In some cases, the State Department's Energy Bureau may enter into agreements directly with other countries. In August, it signed a memorandum of understanding with Grenada to provide technical assistance and encourage private investment in sustainable energy technologies.
Although Harvard's Nye considers the Grenada agreement “trivial,” he sees it as further evidence of America's rising status. Caribbean votes, energy subsidies will allow us to compete in the region. ”
The United States has used its energy resources as a diplomatic tool. In the summer of 1941, the Franklin Delano Roosevelt administration imposed licensing requirements on oil exports to Japan, “effectively amounting to a total embargo,” said Victor McFarr, an assistant professor of history at the University of Missouri. Rand said in an email. “This is the first time that access to oil has been used as a foreign policy tool on a large scale,” he added. At the time, the United States accounted for nearly two-thirds of the world's oil production, but “rather than deterring Japanese aggression, the embargo actually pushed Japan toward war,” he said. .
Ellen R. Wald, a professor of Middle East history at Jacksonville University, draws parallels between the United States' growing role as an energy supplier and the postwar era, when the United States remained an oil power. Government officials poured oil purchased from abroad to rebuild Europe as part of the Marshall Plan.
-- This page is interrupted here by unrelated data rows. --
KM in Saccharomyces cerevisiae: 1.23 mM for glycerone phosphate [Krietsch 1975a]; 1.27 mM for D-glyceraldehyde 3-phosphate [Krietsch 1975a]; 0.3 mM for D-glyceraldehyde 3-phosphate (25°C, pH 7.4, mutant enzyme C126S) [Gonzalez-Mondragon 2004]; 0.6 mM for dihydroxyacetone phosphate (25°C, pH 7.4, mutant enzyme C126S) [Gonzalez-Mondragon 2004]; 0.8 mM for D-glyceraldehyde 3-phosphate (25°C, pH 7.4, mutant enzyme C126A) [Gonzalez-Mondragon 2004]; 1.1 mM for D-glyceraldehyde 3-phosphate (25°C, pH 7., wild-type enzyme) [Gonzalez-Mondragon 2004]; 2.1 mM for dihydroxyacetone phosphate (25°C, pH 7.4, wild-type enzyme) [Gonzalez-Mondragon 2004]; 1.09 mM for D-glyceraldehyde 3-phosphate (mutant K17A/Y46A/D48F/Q82A/D85S , pH 7.4, 25°C) [Peimbert 2008]; 1.2 mM for D-glyceraldehyde 3-phosphate (mutant K17L/Y46F/D48F/Q82F/D85L, pH 7.4, 25°C) [Peimbert 2008]; 1.26 mM for D-glyceraldehyde 3-phosphate (mutant K17L/Y46F/D48Y/Q82A/D85A, pH 7.4, 25°C) [Peimbert 2008]; 1.4 mM for D-glyceraldehyde 3-phosphate (wild-type, pH 7.4, 25°C) [Peimbert 2008]; 2.44 mM for D-glyceraldehyde 3-phosphate (mutant K17P/Y46A/D48L/Q82T/D85A, pH 7.4, 25°C) [Peimbert 2008]; 0.91 mM for D-glyceraldehyde 3-phosphate (mutant D225Q, pH 7.4, 25°C) [Reyes-Lopez 2008]; 1.13 mM for D-glyceraldehyde 3-phosphate (wild-type, pH 7.4, 25°C) [Reyes-Lopez 2008]; 1.1 mM for D-glyceraldehyde 3-phosphate (wild type enzyme, in 30 mM TEA at pH 7.5, at 25°C) [Go 2010]; 50 mM for D-glyceraldehyde 3-phosphate (mutant enzyme K12G, in 30 mM TEA at pH 7.5, at 25°C) [Go 2010]; 1.5 mM for D-glyceraldehyde 3-phosphate (at pH 7.5 and 37°C) [Sullivan 2011]; 2.3 mM for dihydroxyacetone 3-phosphate (at pH 7.5 and 37°C) [Sullivan 2011]; 0.7 mM for D-glyceraldehyde 3-phosphate (mutant Y208T/S211G, pH 7.5, 25°C) [Zhai 2015]; 1 mM for D-glyceraldehyde 3-phosphate (wild-type, pH 7.5, 25°C) [Zhai 2015]; 1.7 mM for dihydroxyacetone 3-phosphate (wild-type, pH 7.5, 25°C) [Zhai 2015]; 1.8 mM for D-glyceraldehyde 3-phosphate (mutant S211G, pH 7.5, 25°C) [Zhai 2015]; 2.4 mM for D-glyceraldehyde 3-phosphate (mutant Y208F, pH 7.5, 25°C) [Zhai 2015]; 2.9 mM for D-glyceraldehyde 3-phosphate (mutant Y208A, pH 7.5, 25°C) [Zhai 2015]; 3.2 mM for dihydroxyacetone 3-phosphate (mutant S211G, pH 7.5, 25°C) [Zhai 2015]; 3.4 mM for D-glyceraldehyde 3-phosphate (mutant Y208T, pH 7.5, 25°C) [Zhai 2015]; 3.9 mM for D-glyceraldehyde 3-phosphate (mutant Y208S, pH 7.5, 25°C) [Zhai 2015]; 4 mM for dihydroxyacetone 3-phosphate (mutant Y208T/S211G, pH 7.5, 25°C) [Zhai 2015]
MNXR200020: phospholipid-hydroperoxide glutathione peroxidase

Reaction: glutathione disulfide (MNXM1371191) + (15R)-hydroxy-(5Z,8Z,11Z,13E)-eicosatetraenoate (MNXM734295) + H2O (WATER) = (15R)-hydroperoxy-(5Z,8Z,11Z,13E)-eicosatetraenoate (MNXM146465) + 2 glutathione (MNXM490899)
Mass and charge balanced.
Compounds:
- glutathione disulfide (MNXM1371191; chebi:58297), C20H30N6O12S2, charge -2, SMILES [NH3+][C@@H](CCC(=O)N[C@@H](CSSC[C@H](NC(=O)CC[C@H]([NH3+])C(=O)[O-])C(=O)NCC(=O)[O-])C(=O)NCC(=O)[O-])C(=O)[O-]
- (15R)-hydroxy-(5Z,8Z,11Z,13E)-eicosatetraenoate (MNXM734295; chebi:78837), C20H31O3, charge -1, SMILES CCCCC[C@@H](O)/C=C/C=C\C/C=C\C/C=C\CCCC(=O)[O-]
- H2O (WATER; mnx:WATER), H2O, charge 0, SMILES [H]O[H]
- (15R)-hydroperoxy-(5Z,8Z,11Z,13E)-eicosatetraenoate (MNXM146465; chebi:82626), C20H31O4, charge -1, SMILES CCCCC[C@H](/C=C/C=C\C/C=C\C/C=C\CCCC(=O)[O-])OO
- glutathione (MNXM490899; chebi:57925), C10H16N3O6S, charge -1, SMILES [NH3+][C@@H](CCC(=O)N[C@@H](CS)C(=O)NCC(=O)[O-])C(=O)[O-]
EC numbers: 1.11.1.12 (phospholipid-hydroperoxide glutathione peroxidase)

The same reaction in each source database:
- MetaCyc RXN-23395: (15R)-HpETE + 2 glutathione => 15(R)-HETE + glutathione disulfide + H2O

During the Suez Crisis of 1956, President Dwight D. Eisenhower's administration used access to oil to blackmail Britain and France. After Egyptian President Gamal Abdel Nasser nationalized the Suez Canal Company in July 1956, Britain and France launched a surprise air raid to capture the vital waterway on October 31 (two days earlier). Enraged at being blindsided (Israel had invaded the Sinai peninsula in cooperation with Britain), the Eisenhower administration intensified its pressure tactics, depreciating the British pound, and threatening to limit British and French fuel reserves. At the time, the government threatened to cut off oil supplies. Britain and France quickly relented.